• _Task instructions_
Retype all of the data without changing a single word.

• _Listed entries_
####################

Compound: CP-645525-01
Species: Homo sapiens
Database: DSigDB
Evidence: expression signature from Connectivity Map microarrays

Up in MCF7 cells (16):
- ACLY (ATP citrate lyase)
- CCNG2 (cyclin G2)
- CYP51A1 (cytochrome P450 family 51 subfamily A member 1)
- GDF15 (growth differentiation factor 15)
- HMGCR (3-hydroxy-3-methylglutaryl-CoA reductase)
- HMGCS1 (3-hydroxy-3-methylglutaryl-CoA synthase 1)
- INSIG1 (insulin induced gene 1)
- KLHL24 (kelch like family member 24)
- LDLR (low density lipoprotein receptor)
- LPIN1 (lipin 1)
- LRRD1 (leucine rich repeats and death domain containing 1)
- LSS (lanosterol synthase)
- MVD (mevalonate diphosphate decarboxylase)
- SCD (stearoyl-CoA desaturase)
- SQLE (squalene epoxidase)
- TMED2 (transmembrane p24 trafficking protein 2)

Down in PC3 cells (13):
- HTATSF1 (HIV-1 Tat specific factor 1)
- LMNB1 (lamin B1)
- IGFBP5 (insulin like growth factor binding protein 5)
- CTSZ (cathepsin Z)
- BAX (BCL2 associated X, apoptosis regulator)
- DCAF7 (DDB1 and CUL4 associated factor 7)
- RCC1 (regulator of chromosome condensation 1)
- AP1S1 (adaptor related protein complex 1 subunit sigma 1)
- COG5 (component of oligomeric golgi complex 5)
- EYA4 (EYA transcriptional coactivator and phosphatase 4)
- HIRA (histone cell cycle regulator)
- APH1A (aph-1A gamma-secretase subunit)
- RBM3 (RNA binding motif protein 3)

Up in PC3 cells (14):
- DDIT4 (DNA damage inducible transcript 4)
- DENND3 (DENN domain containing 3)
- FABP4 (fatty acid binding protein 4)
- FGFBP1 (fibroblast growth factor binding protein 1)
- INSIG1 (insulin induced gene 1)
- KLHL24 (kelch like family member 24)
- LDLR (low density lipoprotein receptor)
- LPIN1 (lipin 1)
- NUPR1 (nuclear protein 1, transcriptional regulator)
- PHLDA3 (pleckstrin homology like domain family A member 3)
- RANGAP1 (Ran GTPase activating protein 1)
- SEC14L1 (SEC14 like lipid binding 1)
- SQLE (squalene epoxidase)
- TRIB3 (tribbles pseudokinase 3)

####################

• _Finished exercise_
Compound: CP-645525-01
Species: Homo sapiens
Database: DSigDB
Evidence: expression signature from Connectivity Map microarrays

Up in MCF7 cells (16):
- ACLY (ATP citrate lyase)
- CCNG2 (cyclin G2)
- CYP51A1 (cytochrome P450 family 51 subfamily A member 1)
- GDF15 (growth differentiation factor 15)
- HMGCR (3-hydroxy-3-methylglutaryl-CoA reductase)
- HMGCS1 (3-hydroxy-3-methylglutaryl-CoA synthase 1)
- INSIG1 (insulin induced gene 1)
- KLHL24 (kelch like family member 24)
- LDLR (low density lipoprotein receptor)
- LPIN1 (lipin 1)
- LRRD1 (leucine rich repeats and death domain containing 1)
- LSS (lanosterol synthase)
- MVD (mevalonate diphosphate decarboxylase)
- SCD (stearoyl-CoA desaturase)
- SQLE (squalene epoxidase)
- TMED2 (transmembrane p24 trafficking protein 2)

Down in PC3 cells (13):
- HTATSF1 (HIV-1 Tat specific factor 1)
- LMNB1 (lamin B1)
- IGFBP5 (insulin like growth factor binding protein 5)
- CTSZ (cathepsin Z)
- BAX (BCL2 associated X, apoptosis regulator)
- DCAF7 (DDB1 and CUL4 associated factor 7)
- RCC1 (regulator of chromosome condensation 1)
- AP1S1 (adaptor related protein complex 1 subunit sigma 1)
- COG5 (component of oligomeric golgi complex 5)
- EYA4 (EYA transcriptional coactivator and phosphatase 4)
- HIRA (histone cell cycle regulator)
- APH1A (aph-1A gamma-secretase subunit)
- RBM3 (RNA binding motif protein 3)

Up in PC3 cells (14):
- DDIT4 (DNA damage inducible transcript 4)
- DENND3 (DENN domain containing 3)
- FABP4 (fatty acid binding protein 4)
- FGFBP1 (fibroblast growth factor binding protein 1)
- INSIG1 (insulin induced gene 1)
- KLHL24 (kelch like family member 24)
- LDLR (low density lipoprotein receptor)
- LPIN1 (lipin 1)
- NUPR1 (nuclear protein 1, transcriptional regulator)
- PHLDA3 (pleckstrin homology like domain family A member 3)
- RANGAP1 (Ran GTPase activating protein 1)
- SEC14L1 (SEC14 like lipid binding 1)
- SQLE (squalene epoxidase)
- TRIB3 (tribbles pseudokinase 3)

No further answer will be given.